Hence, I'm wondering; what's the difference? There must be some difference, obviously, but I don't get it.

1

1 Answers

2
votes

As far as I can tell, this is another CoreData bug.
I can somewhat understand the "how" but not the "why" of it.

As you know, CoreData rely heavily on KVO. A managed context observe changes to its objects like a hawk.
Since your "Temporary" objects have no context, the context cannot track their changes until they are attached to it, so it does not report changes to the parent context correctly (or at all). So, the parent context will get the "committed value" of the inserted object which turns to nil as soon as you insert your object to the context using insertObject: (this is the bug I guess).

So I have devised a cunning plan :D
We will swizzle our way out of this!

introducing NSManagedObjectContext+fix.m:

//Tested only for simple use-cases (no relationship tested)
+ (void) load
{
    Method original = class_getInstanceMethod(self, @selector(insertObject:));
    Method swizzled = class_getInstanceMethod(self, @selector(__insertObject__fix:));
    method_exchangeImplementations(original, swizzled);
}

- (void) __insertObject__fix:(NSManagedObject*)object
{
    if (self.parentContext && object.managedObjectContext == nil) {
        NSDictionary* propsByName = [object.entity propertiesByName];
        NSArray* properties = [propsByName allKeys];
        NSDictionary* d = [object committedValuesForKeys:properties];
        [propsByName enumerateKeysAndObjectsUsingBlock:^(NSString* key, NSPropertyDescription* prop, BOOL *stop) {
            if ([prop isKindOfClass:[NSAttributeDescription class]]) {
                [object setValue:[(NSAttributeDescription*)prop defaultValue] forKey:key];
            } else if ([prop isKindOfClass:[NSRelationshipDescription class]]) {
                [object setValue:nil forKey:key];
            }
        }];
        [self __insertObject__fix:object];
        [object setValuesForKeysWithDictionary:d];
    } else {
        [self __insertObject__fix:object];
    }
}

This might help you keep your code a bit more sain.
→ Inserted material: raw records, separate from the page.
Pentose and glucuronate interconversions in Lactobacillus oris PB013 T2 3
Subsystem of AGORA2 Lactobacillus oris PB013 T2 3, a genome-scale metabolic model of Lactobacillus oris PB013 T2 3, version 2.01. It holds 13 reactions and 21 genes.
Reactions are grouped by the subsystem they have in other AGORA2 strains.

reaction | equation | compartment | EC | gene rule | PMID
D-Arabinonate hydro-lyase | D-Arabinonate ⇌ 2-Dehydro-3-deoxy-D-xylonate + H2O | cytoplasm | - | WP_003713456.1 | -
L-arabinitol:NADP oxidoreductase | L-arabinitol + NADP+ ⇌ L-arabinose + H+ + NADPH | cytoplasm | 1.1.1.21 | HMPREF9265_RS01070 or HMPREF9265_RS09850 or HMPREF9265_RS06560 or HMPREF9265_RS06305 | -
L-arabinose isomerase | L-arabinose ⇌ L-Ribulose | cytoplasm | 5.3.1.4 | WP_004564528.1 or HMPREF9265_RS01080 | -
2-dehydro-3-deoxygluconokinase | 2-Dehydro-3-deoxy-D-gluconate + ATP → 2-Dehydro-3-deoxy-D-gluconate 6-phosphate + ADP + H+ | cytoplasm | 2.7.1.178, 2.7.1.45 | HMPREF9265_RS05020 or HMPREF9265_RS02630 | -
D ribose aldose ketose isomerase | D-ribose ⇌ D-ribulose | cytoplasm | - | HMPREF9265_RS09920 | -
GDP-L-galactose phosphorylase | phosphate + GDP-L-galactose ⇌ D-galactopyranose 1-phosphate + GDP + H+ | cytoplasm | - | WP_003711876.1 | -
D-Galactono-1,4-lactone hydroxyacylhydrolase | gamma-D-Galactonolactone + H2O ⇌ D-Galactonate + H+ | cytoplasm | - | pth | -
ATP:D-galacturonate 1-phosphotransferase | ATP + D-Galacturonate ⇌ ADP + D-Galacturonate 1-phosphate | cytoplasm | - | udk | -
L-ribulose-5-phosphate 3-epimerase | L-Ribulose 5-phosphate ⇌ L-Xylulose 5-phosphate | cytoplasm | - | 908339.3.1361_38.peg | -
L-ribulose-phosphate 4-epimerase | L-Ribulose 5-phosphate ⇌ D-xylulose 5-phosphate(2-) | cytoplasm | 5.1.3.4 | HMPREF9265_RS01095 or N4599_RS03245 | -
Rhamnulose-1-phosphate aldolase (xylulose-1-phosphate) | L-Xylulose 1-phosphate → Dihydroxyacetone phosphate + glycolaldehyde | cytoplasm | 4.1.2.19 | HMPREF9265_RS04215 | -
UDP galactose:undecaprenyl-phosphate galactose phosphotransferase | Undecaprenyl phosphate + UDP-D-galactose(2-) ⇌ alpha-D-Galactosyl-diphosphoundecaprenol + UMP | cytoplasm | - | HMPREF9265_RS06005 | -
xylose isomerase | aldehydo-D-xylose ⇌ D-xylulose | cytoplasm | 5.3.1.5 | WP_003714153.1 or WP_003712755.1 or HMPREF9265_RS04865 | -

However, I would probably try to avoid this type of insertion altogether.
I don't really understand your need for inserting an object to a specific context and leaving it hanging until you decide if it is needed or not.

Wouldn't it be easier to ALWAYS insert your objects into the context (keeping the values in a dictionary if needed for extended period of time). but when you decide the object should not "hit the store", simply delete it?